Esta foi a aposta de Francisco Brazão, maestro do Coro dos Amigos, para o concerto de Quaresma realizado na igreja matriz de São Brás de Alportel (Algarve) em pleno Domingo de Ramos. A igreja estava apinhada de gente cujos olhares se concentravam na direcção do altar-mor, onde os coralistas se dispuseram na tradicional meia-lua. Eis senão quando, rostos surpreendidos, se viraram ao ribombar do tambor que sou à entrada da nave direita da igreja. Ao passo marcado pela percussão seguiram em marcha os dois trompetes e os dois trombones da banda filarmónica de São Brás interpretando a obra Funeral of Queen Mary de Henry Purcell (1659-1695), composta, precisamente, para coro e metais, que contou ainda com Mary Legg ao órgão. Os elementos da filarmónica voltaram a desfilar pelo público enquanto se encaminhavam para a saída da igreja, na sua marcha evocadora de andores e procissões.
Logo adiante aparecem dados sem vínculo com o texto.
1287. MAR05016
   (R)-3-hydroxybutanoate [cytosol] + H+ [cytosol] -> (R)-3-hydroxybutanoate [mitochondria] + H+ [mitochondria]
   Genes: SLC16A1
   Evidence: PMID 12739169, 18305372

1288. MAR05015
   (R)-3-hydroxybutanoate [mitochondria] + H+ [inner mitochondria] -> (R)-3-hydroxybutanoate [cytosol] + H+ [mitochondria] Closed in the default model.

1289. Transport of L-2-Aminoadipate
   L-2-aminoadipate [extracellular] <-> L-2-aminoadipate [cytosol]

1290. MAR05442
   ATP [cytosol] + GSH [cytosol] + H2O [cytosol] -> ADP [cytosol] + GSH [extracellular] + H+ [cytosol] + Pi [cytosol]
   Genes: ABCC5

1291. MAR06104
   bilirubin-bisglucuronoside [extracellular] + GSH [cytosol] + HCO3- [cytosol] -> bilirubin-bisglucuronoside [cytosol] + GSH [extracellular] + HCO3- [extracellular]
   Genes: SLCO1B1
   Evidence: PMID 11076394, 11076396, 14579113 Closed in the default model.

1292. MAR06250
   bilirubin-bisglucuronoside [cytosol] <-> bilirubin-bisglucuronoside [extracellular]
   Genes: SLC22A10
   Evidence: PMID 12883891, 12856180, 11023036, 1554704, 18021224, 4553030, 793184, 8725559, 8781017, 12739169

1293. MAR06136
   bilirubin-bisglucuronoside [extracellular] + glutathionyl-leukotriene C4 [cytosol] + HCO3- [cytosol] -> bilirubin-bisglucuronoside [cytosol] + glutathionyl-leukotriene C4 [extracellular] + HCO3- [extracellular]
   Genes: SLCO1B1
   Evidence: PMID 14579113, 11076396 Closed in the default model.

1294. Glucuronidated Compound Transport
   bilirubin-bisglucuronoside [cytosol] <-> bilirubin-bisglucuronoside [endoplasmic reticulum]

1295. MAR01895
   ATP [endoplasmic reticulum] + bilirubin-bisglucuronoside [endoplasmic reticulum] + H2O [endoplasmic reticulum] -> ADP [endoplasmic reticulum] + bilirubin-bisglucuronoside [extracellular] + H+ [endoplasmic reticulum] + Pi [endoplasmic reticulum]
   Genes: ABCC2 or ABCC1 or ABCC3
   Evidence: PMID 16983557, 16847695 Closed in the default model.

1296. MAR06137
   bilirubin-bisglucuronoside [extracellular] + HCO3- [cytosol] + S-glutathionyl-2-4-dinitrobenzene [cytosol] -> bilirubin-bisglucuronoside [cytosol] + HCO3- [extracellular] + S-glutathionyl-2-4-dinitrobenzene [extracellular]
   Genes: SLCO1B1
   Evidence: PMID 14579113, 11076396 Closed in the default model.

1297. MAR06138
   bilirubin-bisglucuronoside [extracellular] + HCO3- [cytosol] + S-glutathionyl-ethacrynic acid [cytosol] -> bilirubin-bisglucuronoside [cytosol] + HCO3- [extracellular] + S-glutathionyl-ethacrynic acid [extracellular]
   Genes: SLCO1B1
   Evidence: PMID 14579113, 11076396 Closed in the default model.

1298. MAR08631
   bilirubin-bisglucuronoside [extracellular] + HCO3- [cytosol] -> bilirubin-bisglucuronoside [cytosol] + HCO3- [extracellular]
   Genes: SLCO1B1 Closed in the default model.

1299. MAR06105
   GSH [cytosol] + HCO3- [cytosol] + thromboxane B2 [extracellular] -> GSH [extracellular] + HCO3- [extracellular] + thromboxane B2 [cytosol]
   Genes: SLCO1B1
   Evidence: PMID 11076394, 11076396, 14579113 Closed in the default model.

1300. MAR06253
   thromboxane B2 [cytosol] <-> thromboxane B2 [extracellular]
   Genes: SLC22A10
   Evidence: PMID 12883891, 12856180, 11023036, 1554704, 18021224, 4553030, 793184, 8725559, 8781017, 12739169

1301. MAR06145
   glutathionyl-leukotriene C4 [cytosol] + HCO3- [cytosol] + thromboxane B2 [extracellular] -> glutathionyl-leukotriene C4 [extracellular] + HCO3- [extracellular] + thromboxane B2 [cytosol]
   Genes: SLCO1B1
   Evidence: PMID 14579113, 11076396 Closed in the default model.

1302. Transport of Thromboxane B2
   thromboxane B2 [cytosol] <-> thromboxane B2 [endoplasmic reticulum]

1303. Transport of Thromboxane B2
   ATP [cytosol] + H2O [cytosol] + thromboxane B2 [cytosol] -> ADP [cytosol] + H+ [cytosol] + Pi [cytosol] + thromboxane B2 [extracellular]
   Evidence: PMID 15070098 Closed in the default model.

1304. MAR06146
   HCO3- [cytosol] + S-glutathionyl-2-4-dinitrobenzene [cytosol] + thromboxane B2 [extracellular] -> HCO3- [extracellular] + S-glutathionyl-2-4-dinitrobenzene [extracellular] + thromboxane B2 [cytosol]
   Genes: SLCO1B1
   Evidence: PMID 14579113, 11076396 Closed in the default model.

1305. MAR06147
   HCO3- [cytosol] + S-glutathionyl-ethacrynic acid [cytosol] + thromboxane B2 [extracellular] -> HCO3- [extracellular] + S-glutathionyl-ethacrynic acid [extracellular] + thromboxane B2 [cytosol]
   Genes: SLCO1B1
   Evidence: PMID 14579113, 11076396 Closed in the default model.

1306. MAR06106
   GSH [cytosol] + HCO3- [cytosol] + leukotriene E4 [extracellular] -> GSH [extracellular] + HCO3- [extracellular] + leukotriene E4 [cytosol]
   Genes: SLCO1B1
   Evidence: PMID 11076394, 11076396, 14579113 Closed in the default model.

1307. MAR01086
   leukotriene E4 [cytosol] <-> leukotriene E4 [extracellular]
   Genes: SLC22A10
   Evidence: PMID 12883891, 12856180, 11023036, 1554704, 18021224, 4553030, 793184, 8725559, 8781017, 12739169

1308. MAR06154
   glutathionyl-leukotriene C4 [cytosol] + HCO3- [cytosol] + leukotriene E4 [extracellular] -> glutathionyl-leukotriene C4 [extracellular] + HCO3- [extracellular] + leukotriene E4 [cytosol]
   Genes: SLCO1B1
   Evidence: PMID 14579113, 11076396 Closed in the default model.

1309. MAR01286
   leukotriene E4 [cytosol] -> leukotriene E4 [peroxisome]

1310. MAR01089
   leukotriene E4 [cytosol] <-> leukotriene E4 [nucleus]

1311. MAR06155
   HCO3- [cytosol] + leukotriene E4 [extracellular] + S-glutathionyl-2-4-dinitrobenzene [cytosol] -> HCO3- [extracellular] + leukotriene E4 [cytosol] + S-glutathionyl-2-4-dinitrobenzene [extracellular]
   Genes: SLCO1B1
   Evidence: PMID 14579113, 11076396 Closed in the default model.

1312. MAR06156
   HCO3- [cytosol] + leukotriene E4 [extracellular] + S-glutathionyl-ethacrynic acid [cytosol] -> HCO3- [extracellular] + leukotriene E4 [cytosol] + S-glutathionyl-ethacrynic acid [extracellular]
   Genes: SLCO1B1
   Evidence: PMID 14579113, 11076396 Closed in the default model.

1313. MAR06107
   bilirubin-monoglucuronoside [extracellular] + GSH [cytosol] + HCO3- [cytosol] -> bilirubin-monoglucuronoside [cytosol] + GSH [extracellular] + HCO3- [extracellular]
   Genes: SLCO1B1
   Evidence: PMID 11076394, 11076396, 14579113 Closed in the default model.

1314. MAR06258
   bilirubin-monoglucuronoside [cytosol] <-> bilirubin-monoglucuronoside [extracellular]
   Genes: SLC22A10
   Evidence: PMID 12883891, 12856180, 11023036, 1554704, 18021224, 4553030, 793184, 8725559, 8781017, 12739169

1315. MAR06160
   bilirubin-monoglucuronoside [extracellular] + glutathionyl-leukotriene C4 [cytosol] + HCO3- [cytosol] -> bilirubin-monoglucuronoside [cytosol] + glutathionyl-leukotriene C4 [extracellular] + HCO3- [extracellular]
   Genes: SLCO1B1
   Evidence: PMID 14579113, 11076396 Closed in the default model.

1316. MAR08633
   ATP [cytosol] + bilirubin-monoglucuronoside [cytosol] + H2O [cytosol] -> ADP [cytosol] + bilirubin-monoglucuronoside [extracellular] + H+ [cytosol] + Pi [cytosol]
   Genes: ABCC1

1317. MAR06161
   bilirubin-monoglucuronoside [extracellular] + HCO3- [cytosol] + S-glutathionyl-2-4-dinitrobenzene [cytosol] -> bilirubin-monoglucuronoside [cytosol] + HCO3- [extracellular] + S-glutathionyl-2-4-dinitrobenzene [extracellular]
   Genes: SLCO1B1
   Evidence: PMID 14579113, 11076396 Closed in the default model.

1318. Glucuronidated Compound Transport
   bilirubin-monoglucuronoside [cytosol] -> bilirubin-monoglucuronoside [endoplasmic reticulum] Closed in the default model.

Impressionaram no forte e perturbaram os corações na surdina de timbre aveludado.
Seguiu-se-lhe Singet dem Herrn (Cantai ao Senhor) de Johann Pachelbel (1653-1706), obra mais dinâmica e alegre. O Coro dos Amigosque conta com quase 40 elementos de nacionalidades inglesa, alemã, holandesa, canadiana e portuguesa (apenas 4 elementos) reduziu-se então para 16 dando lugar ao Canticorum que interpretou Hear my prayer de Purcell, All in the April Evening de Hugh S. Roberton (1874-1952), In jejunio et fletu do português Diogo Dias Melgaz (1638-1700), In monte oliveti do também português Manuel Cardoso (1566-1650), da idade de ouro da polifonia lusa, e Ave verum corpus de William Byrd. A direcção do Coro dos Amigos afirma que esta estratégia de existência de um coro mais pequeno – Canticorum – com elementos mais antigos e experientes acrescenta versatilidade e lhes permite preparar repertório mais rapidamente.
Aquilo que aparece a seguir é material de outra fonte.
57. 3-methylbutanal transport
   3-methylbutanal [cytoplasm] ⇌ 3-methylbutanal [extracellular]
   Note: MetaNetX ID curated (PR #220)

58. 4-aminobenzoate transport
   4-aminobenzoate [cytoplasm] ⇌ 4-aminobenzoate [extracellular]

59. 7,8-diaminononanoate transport
   7,8-diaminononanoate [extracellular] ⇌ 7,8-diaminononanoate [cytoplasm]

60. acetaldehyde transport
   acetaldehyde [extracellular] ⇌ acetaldehyde [cytoplasm]

61. citrate transport
   citrate [extracellular] ⇌ citrate [cytoplasm]

62. CO2 transport
   carbon dioxide [cytoplasm] ⇌ carbon dioxide [extracellular]

63. D-glucosamine 6-phosphate uniport
   alpha-D-glucosamine 6-phosphate [extracellular] ⇌ alpha-D-glucosamine 6-phosphate [cytoplasm]

64. deoxyadenosine transport
   2'-deoxyadenosine [extracellular] → 2'-deoxyadenosine [cytoplasm]

65. deoxycytidine transport
   deoxycytidine [extracellular] → deoxycytidine [cytoplasm]

66. deoxyguanosine transport
   2'-deoxyguanosine [extracellular] → 2'-deoxyguanosine [cytoplasm]

67. deoxyinosine transport
   2'-deoxyinosine [extracellular] → 2'-deoxyinosine [cytoplasm]

68. deoxyuridine transport
   2'-deoxyuridine [extracellular] → 2'-deoxyuridine [cytoplasm]
   Genes: FUI1

69. dTTP uniport
   dTTP [extracellular] ⇌ dTTP [cytoplasm]

70. ethanol transport
   ethanol [cytoplasm] ⇌ ethanol [extracellular]

71. myristate (n-C14:0) transport
   myristate [extracellular] ⇌ myristate [cytoplasm]

72. formate transport
   fumarate [extracellular] ⇌ fumarate [cytoplasm]

73. glycoaldehyde transport
   glycolaldehyde [extracellular] ⇌ glycolaldehyde [cytoplasm]

74. guanosine transport
   guanosine [extracellular] → guanosine [cytoplasm]

75. H+ diffusion
   H+ [extracellular] → H+ [cytoplasm]

76. hypoxanthine transport
   hypoxanthine [extracellular] ⇌ hypoxanthine [cytoplasm]

77. indole-3-acetaldehyde transport
   indol-3-ylacetaldehyde [cytoplasm] ⇌ indol-3-ylacetaldehyde [extracellular]

78. inosine transport
   inosine [extracellular] → inosine [cytoplasm]

79. isoamyl alcohol transport
   isoamylol [cytoplasm] ⇌ isoamylol [extracellular]

80. isobutyl alcohol transport
   isobutanol [cytoplasm] ⇌ isobutanol [extracellular]

81. L-arabinitol transport
   L-arabinitol [extracellular] ⇌ L-arabinitol [cytoplasm]

82. L-homoserine transport
   L-homoserine [extracellular] ⇌ L-homoserine [cytoplasm]

83. L-malate transport
   (S)-malate [extracellular] ⇌ (S)-malate [cytoplasm]

84. alpha-ketoglutarate/malate transporter
   (S)-malate [extracellular] + 2-oxoglutarate [cytoplasm] ⇌ (S)-malate [cytoplasm] + 2-oxoglutarate [extracellular]

85. 2-oxoglutarate transport
   2-oxoglutarate [extracellular] ⇌ 2-oxoglutarate [cytoplasm]

86. L-sorbose transport
   L-sorbose [extracellular] ⇌ L-sorbose [cytoplasm]
   Genes: HXT15 or HXT7 or HXT6 or HXT3 or HXT13 or HXT10 or HXT4 or HXT5 or HXT8 or HXT9 or HXT16 or HXT17 or HXT11

87. NMN transport
   NMN [extracellular] → NMN [cytoplasm]

88. O2 transport
   oxygen [extracellular] ⇌ oxygen [cytoplasm]

89. oxaloacetate transport
   oxaloacetate [cytoplasm] ⇌ oxaloacetate [extracellular]

90. PAP uniport
   adenosine 3',5'-bismonophosphate [extracellular] ⇌ adenosine 3',5'-bismonophosphate [cytoplasm]

91. phenylacetaldehyde transport
   phenylacetaldehyde [cytoplasm] ⇌ phenylacetaldehyde [extracellular]

92. riboflavin transport
   riboflavin [extracellular] → riboflavin [cytoplasm]
   Genes: MCH5

93. succinate transport
   succinate [extracellular] ⇌ succinate [cytoplasm]

94. thymidine transport
   thymidine [extracellular] ⇌ thymidine [cytoplasm]

95. tryptophol transport
   tryptophol [cytoplasm] ⇌ tryptophol [extracellular]

96. xanthine transport
   9H-xanthine [extracellular] ⇌ 9H-xanthine [cytoplasm]

97. xanthosine transport
   xanthosine [extracellular] → xanthosine [cytoplasm]

98. xylitol transport
   xylitol [extracellular] ⇌ xylitol [cytoplasm]
   Genes: HXT15 or FPS1

99. 14-demethyllanosterol transport
   14-demethyllanosterol [extracellular] ⇌ 14-demethyllanosterol [cytoplasm]

100. ergosta-5,7,22,24(28)-tetraen-3beta-ol transport
   ergosta-5,7,22,24(28)-tetraen-3beta-ol [extracellular] ⇌ ergosta-5,7,22,24(28)-tetraen-3beta-ol [cytoplasm]

101. octanoate (n-C8:0) transport
   octanoate [extracellular] ⇌ octanoate [cytoplasm]

102. decanoate (n-C10:0) transport
   decanoate [extracellular] ⇌ decanoate [cytoplasm]

103. Sodium transport ATPase 5 (EC 3.6.3.7)
   ATP [cytoplasm] + H2O [cytoplasm] + sodium [cytoplasm] → ADP [cytoplasm] + H+ [cytoplasm] + phosphate [cytoplasm] + sodium [extracellular]
   Genes: ENA5 or ENA2 or ENA1
   Note: added after new annotation (PR #142)

104. Broad-range acid phosphatase DET1 (EC 3.1.3.-) (Decreased ergosterol transport protein 1)
   ATP [cytoplasm] + H2O [cytoplasm] + sterols [extracellular] ⇌ ADP [cytoplasm] + H+ [cytoplasm] + phosphate [cytoplasm] + sterols [cytoplasm]
   Genes: DET1 or YOL075C
   Note: added after new annotation (PR #142)

105. Protein PNS1 (pH nine-sensitive protein 1)
   choline [cytoplasm] ⇌ choline [extracellular]
   Genes: PNS1
   Note: added after new annotation (PR #142)

106. glycerol 2-phosphate(2-) transport
   glycerol 2-phosphate(2-) [extracellular] ⇌ glycerol 2-phosphate(2-) [cytoplasm]
   Note: added after the Biolog update (PR #149); bigg:GLYC2Ptex;glycerol 2-phosphate(2-)_P Source | MetaNetX ID curated (PR #220)

107. L-Threonine phosphate transport in via proton symport
   H+ [extracellular] + O-phospho-L-threonine [extracellular] ⇌ H+ [cytoplasm] + O-phospho-L-threonine [cytoplasm]
   Note: added after the Biolog update (PR #149); seed:rxn11407;O-phospho-L-threonine_P Source

108. Guanosine transport via proton symport
   H+ [extracellular] + guanosine 2'-monophosphate [extracellular] ⇌ H+ [cytoplasm] + guanosine 2'-monophosphate [cytoplasm]
   Note: added after the Biolog update (PR #149); guanosine 2'-monophosphate_P Source

109. Guanosine transport via proton symport(for 3'-GMP)
   H+ [extracellular] + 3'-GMP [extracellular] ⇌ H+ [cytoplasm] + 3'-GMP [cytoplasm]
   Note: added after the Biolog update (PR #149); 3'-GMP_P Source

110. 2-Phosphoglycolate transport in/out via proton symport
   H+ [extracellular] + 2-phosphoglycolate [extracellular] ⇌ H+ [cytoplasm] + 2-phosphoglycolate [cytoplasm]
   Note: added after the Biolog update (PR #149); seed:rxn05473;2-phosphoglycolate_P Source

O coro completo voltou a reunir-se para a interpretação de Alles was ihr tut (Tudo o que vós fazeis) de Dietrich Buxtehude, cantata com a qual homenagearam o maestro fundador Walter Sulzer que criou o coro em 2006 e o dirigiu até 2013. A partir deste momento o concerto foi enriquecido com a participação de três elementos do Quarteto de Cordas Sul’Arte, constituído em 2013 por músicos profissionais a trabalhar no Algarve: José Gomes no primeiro violino, Helena Duarte no segundo violino, Ângela Silva na violeta e Mikhail Shumov no violoncelo, que abrilhantaram ainda as obras Jesus bleibet meine Freude de Johann Sebastian Bach (1685 -1750) e, para finalizar, Insanae et vanae curae de Joseph Haydn (1732-1809). A paixão do trio contagiou o coro e as vozes soltaram-se num crescendo interpretativo que não podemos deixar de reconhecer.
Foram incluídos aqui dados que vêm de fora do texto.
- glycolaldehyde + 2-amino-6-(hydroxymethyl)-7,8-dihydropteridin-4-ol <-> 7,8-dihydromonapterin in the intracellular. MNXR62226_i (EC 4.1.2.25), encoded by MetaCyc_GI1X_1905_MONOMER.
- H2O + a glycopeptide-D-mannosyl-N4-(N-acetyl-D-glucosaminyl)2-asparagine <-> a glycopeptide-D-mannosyl-N4-N-acetyl-D-glucosamine + N-acetyl-D-glucosamine-asparagine in the intracellular. MNXR61732_i (EC 3.2.1.96), encoded by MetaCyc_GI1X_2099_MONOMER.
- H(+) + H2O + N-methylmyosmine <-> H(+) + pseudooxynicotine in the intracellular. MNXR62778_i, no gene assigned.
- 4 H(+) + Blue pigment <-> 2 6,3-dihydroxy-2-pyridinone in the intracellular. MNXR62773_i, no gene assigned.
- H2O + 6,3-dihydroxy-2-pyridinone <-> 2-oxoglutaramate in the intracellular. MNXR62775_i, no gene assigned.
- H(+) + 6,3-dihydroxy-2-pyridinone <-> 6,3-dihydroxy-2-pyridinone in the intracellular. MNXR62774_i, no gene assigned.
- ATP + double-stranded DNA <-> a negatively supercoiled DNA + ADP + phosphate in the intracellular. MNXR61838_i (EC 5.99.1.3), encoded by MetaCyc_GI1X_5_MONOMER or MetaCyc_GI1X_9_MONOMER.
- a negatively supercoiled DNA <-> a relaxed DNA in the intracellular. MNXR20040_i (EC 5.99.1.2), encoded by MetaCyc_GI1X_261_MONOMER.
- (S)-methylmalonyl-CoA <-> (R)-methylmalonyl-CoA in the intracellular. MNXR62032_i (EC 5.1.99.1), encoded by MetaCyc_GI1X_954_MONOMER.
- a peptidoglycan dimer (meso-diaminopimelate containing) + 2 H2O <-> a peptidoglycan with D,D cross-links (meso-diaminopimelate containing) + 2 D-alanine zwitterion + Undecaprenyl diphosphate in the intracellular. MNXR62348_i (EC 3.4.16.4), encoded by MetaCyc_GI1X_564_MONOMER.
- H(+) + a peptidoglycan with D,D cross-link (S. aureus) + 4 D-alanine zwitterion + Undecaprenyl diphosphate <-> 2 a peptidoglycan dimer (S. aureus) + 3 H2O in the intracellular. MNXR62278_i (EC 3.4.16.4), encoded by MetaCyc_GI1X_564_MONOMER.
- D-alanine zwitterion + a N-acetylglucosamine--N-acetylmuramyl-(tetrapeptide) pyrophosphoryl-undecaprenol <-> a lipid II + H2O in the intracellular. MNXR19851_i (EC 3.4.16.4), encoded by MetaCyc_GI1X_1912_MONOMER or MetaCyc_GI1X_564_MONOMER.
- H(+) + a peptidoglycan with D,D cross-link (E. faecium) + 4 D-alanine zwitterion + Undecaprenyl diphosphate <-> 2 a peptidoglycan dimer (E. faeciums) + 3 H2O in the intracellular. MNXR62358_i (EC 3.4.16.4), encoded by MetaCyc_GI1X_564_MONOMER.
- 4 H2O + 2 a peptidoglycan dimer (mycobacteria) <-> H(+) + a peptidoglycan with D,D cross-links (mycobacteria) + 4 D-alanine zwitterion + ω, mono-trans,octa-cis-decaprenyl diphosphate in the intracellular. MNXR21182_i, encoded by MetaCyc_GI1X_233_MONOMER.
- H(+) + ω, mono-trans,octa-cis-decaprenyl diphosphate + a peptidoglycan dimer (mycobacteria) <-> 2 N-acetylglucosamine--N-acetylmuramyl-(pentapeptide) pyrophosphoryl-decaprenol in the intracellular. MNXR21372_i (EC 2.4.1.-), encoded by MetaCyc_GI1X_233_MONOMER.
- H(+) + N-acetylglucosamine--N-acetylmuramyl-(pentapeptide) pyrophosphoryl-decaprenol + UDP <-> N-acetylmuramoyl-pentapeptide-diphospho-decaprenol + UDP-N-acetyl-alpha-D-glucosamine(2-) in the intracellular. MNXR62270_i (EC 2.4.1.227), encoded by MetaCyc_GI1X_1532_MONOMER.
- UDP-N-acetylmuramoyl-L-alanyl-D-glutamyl-6-carboxy-L-lysyl-D-alanyl-D-alanine + trans,octacis-decaprenyl phosphate <-> N-acetylmuramoyl-pentapeptide-diphospho-decaprenol + UMP(2-) in the intracellular. MNXR62269_i (EC 2.7.8.-), encoded by MetaCyc_GI1X_1535_MONOMER.
- ditrans,octacis-undecaprenyl phosphate + UDP-N-acetylmuramoyl-L-alanyl-γ-D-glutamyl-L-lysyl-D-alanine <-> N-acetylmuramoyl-L-alanyl-γ-D-glutamyl-L-lysyl- D-alanyl-diphosphoundecaprenol + UMP(2-) in the intracellular. MNXR37391_i (EC 2.7.8.13), encoded by MetaCyc_GI1X_1535_MONOMER.
- H(+) + N-acetylmuramoyl-L-alanyl-D-glutamyl-L-lysyl-D-alanine-diphosphoundecaprenyl-N-acetylglucosamine + UDP <-> N-acetylmuramoyl-L-alanyl-γ-D-glutamyl-L-lysyl- D-alanyl-diphosphoundecaprenol + UDP-N-acetyl-alpha-D-glucosamine(2-) in the intracellular. MNXR62354_i (EC 2.4.1.227), encoded by MetaCyc_GI1X_1532_MONOMER.
- UDP-N-acetylmuramoyl-L-alanyl-gamma-D-glutamyl-L-lysyl-D-alanyl-D-alanine(3-) + ditrans,octacis-undecaprenyl phosphate <-> undecaprenyldiphosphonato-N-acetylmuramoyl-L-alanyl-D-gamma-glutamyl-L-lysyl-D-alanyl-D-alanine + UMP(2-) in the intracellular. MNXR36198_i (EC 2.7.8.13), encoded by MetaCyc_GI1X_1535_MONOMER.
- 4 H2O + 2 a peptidoglycan dimer (mycobacteria) <-> H(+) + a peptidoglycan with L,D cross-links (mycobacteria) + 4 D-alanine zwitterion + ω, mono-trans,octa-cis-decaprenyl diphosphate in the intracellular. MNXR21181_i, encoded by MetaCyc_GI1X_1739_MONOMER.
- H(+) + a peptidoglycan tetramer with L,D cross-links (L-lys-D-Asn-L-Lys) + 4 D-alanine zwitterion + Undecaprenyl diphosphate <-> 2 a peptidoglycan dimer (tetrapeptide) + 3 H2O in the intracellular. MNXR62356_i (EC 3.4.16.-), no gene assigned.
- D-alanine zwitterion + UDP-N-acetylmuramoyl-L-alanyl-γ-D-glutamyl-L-lysyl-D-alanine <-> UDP-N-acetylmuramoyl-L-alanyl-gamma-D-glutamyl-L-lysyl-D-alanyl-D-alanine(3-) + H2O in the intracellular. MNXR35070_i (EC 3.4.17.14), no gene assigned.
- H(+) + UDP-N-acetylmuramoyl-L-alanyl-gamma-D-glutamyl-L-lysyl-D-alanyl-D-alanine(3-) + ADP + phosphate <-> ATP + D-alanyl-D-alanine + UDP-N-acetylmuramoyl-L-alanyl-D-gamma-glutamyl-L-lysine(3-) in the intracellular. MNXR26369_i (EC 6.3.2.10), encoded by MetaCyc_GI1X_1536_MONOMER.
- undecaprenyldiphosphonato-N-acetyl-(N-acetylglucosaminyl)muramoyl-L-alanyl-gamma-D-glutamyl-L-lysyl-D-alanyl-D-alanine + peptidoglycan <-> peptidoglycan + Undecaprenyl diphosphate in the intracellular. MNXR61525_i (EC 2.4.1.129), encoded by MetaCyc_GI1X_233_MONOMER.
- H(+) + a peptidoglycan dimer (meso-diaminopimelate containing) + Undecaprenyl diphosphate <-> 2 N-acetylmuramoyl-L-alanyl-D-glutamyl-meso-2,6-diaminopimelyl-D-alanyl-D-alanine-diphosphoundecaprenyl-N-acetylglucosamine in the intracellular. MNXR63920_i (EC 2.4.1.129), encoded by MetaCyc_GI1X_1538_MONOMER.
- beta-D-galactose <-> alpha-D-galactose in the intracellular. MNXR8754_i (EC 5.1.3.3, 5.1.3.-), encoded by MetaCyc_GI1X_908_MONOMER.
- H(+) + alpha-D-galactose 1-phosphate(2-) + ADP <-> ATP + alpha-D-galactose in the intracellular. MNXR20373_i (EC 2.7.1.6), encoded by MetaCyc_GI1X_912_MONOMER.
- H(+) + serine zwitterion + phosphate <-> H(+) + O-phosphonatooxyserine(2-) + H2O in the intracellular. MNXR56429_i (EC 3.1.3.3), encoded by MetaCyc_GI1X_1767_MONOMER.
- H2O + 5-chloro-4-hydroxy-2-oxopentanoate <-> 5-chloro-5-deoxy-D-ribonate in the intracellular. MNXR21669_i (EC 4.2.1.-), encoded by MetaCyc_GI1X_995_MONOMER.
- H(+) + 5-chloro-5-deoxy-D-ribonate <-> 5-chloro-5-deoxy-D-ribono-γ-lactone + H2O in the intracellular. MNXR21666_i, no gene assigned.
- a tRNA pseudouridine38-40 <-> a tRNA uridine38-40 in the intracellular. MNXR48354_i (EC 5.4.99.12), encoded by MetaCyc_GI1X_477_MONOMER.
- N-acyl-D-glucosamine 6-phosphate <-> an N-acyl-D-mannosamine 6-phosphate in the intracellular. MNXR36979_i (EC 5.1.3.9), encoded by MetaCyc_GI1X_447_MONOMER.
- H(+) + a protein N-phospho-L-histidine + ADP <-> ATP + a [protein]-L-histidine in the intracellular. MNXR19579_i (EC 2.7.13.3), encoded by MetaCyc_GI1X_623_MONOMER or MetaCyc_GI1X_759_MONOMER or MetaCyc_GI1X_2241_MONOMER.
- 3'-phospho-L-histidine + alpha-lactose <-> lactose 6-phosphate + a [protein]-L-histidine in the intracellular. MNXR62005_i (EC 2.7.1.69), encoded by MetaCyc_GI1X_1062_MONOMER.
- H2O + a [protein]-L-histidine + D-fructofuranose 1-phosphate(2-) <-> keto-D-fructose + 3'-phospho-L-histidine in the intracellular. MNXR61950_i (EC 2.7.1.69), encoded by MetaCyc_GI1X_1062_MONOMER.
- sucrose + 3'-phospho-L-histidine <-> a [protein]-L-histidine + sugar phosphate in the intracellular. MNXR61610_i (EC 2.7.1.69), encoded by MetaCyc_GI1X_1062_MONOMER.
- ADP + phosphate + 4-(2'-carboxyphenyl)-4-oxobutyryl-CoA <-> CoA + 2-succinatobenzoate + ATP in the intracellular. MNXR37688_i (EC 6.2.1.26), encoded by MetaCyc_GI1X_347_MONOMER.
- H2O + xyloglucan <-> a xyloglucan cellotetraose in the intracellular. MNXR49579_i (EC 3.2.1.-), no gene assigned.
- H2O + a (1→4)-β-D-xylan <-> xylotetraose in the intracellular. MNXR61727_i (EC 3.2.1.8), no gene assigned.
- 3-trans,5-cis-tetradecadienoyl-CoA <-> 2-trans,5-cis-tetradecadienoyl-CoA in the intracellular. MNXR63919_i, no gene assigned.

A fechar o evento, fez questão de falar o senhor pároco, relembrando ser ele o detentor das chaves daquela igreja, congratulando-se por nela ter a oportunidade de acolher neste dia música sacra e erudita mas na semana seguinte fanfarra e muita música popular, para celebrar a alegria da ressurreição, convidando todos os presentes para ali se reunirem de novo no próximo domingo de Páscoa. São atitudes de abertura e flexibilidade como esta que proporcionam os momentos de encontro que testemunhámos neste concerto.
Tratou-se de um concerto coerente, de repertório bem doseado entre sofrimento evocador da presente quaresma e antecipação das alegrias da ressurreição. Apesar das diferenças de desempenho que, sem dúvida, se registaram neste grupo tão heterogéneo, o que marcou foi a conjugação de esforços, a coragem desta ousada proposta de Francisco Brazão e, sobretudo, o prazer de fazer e ouvir música.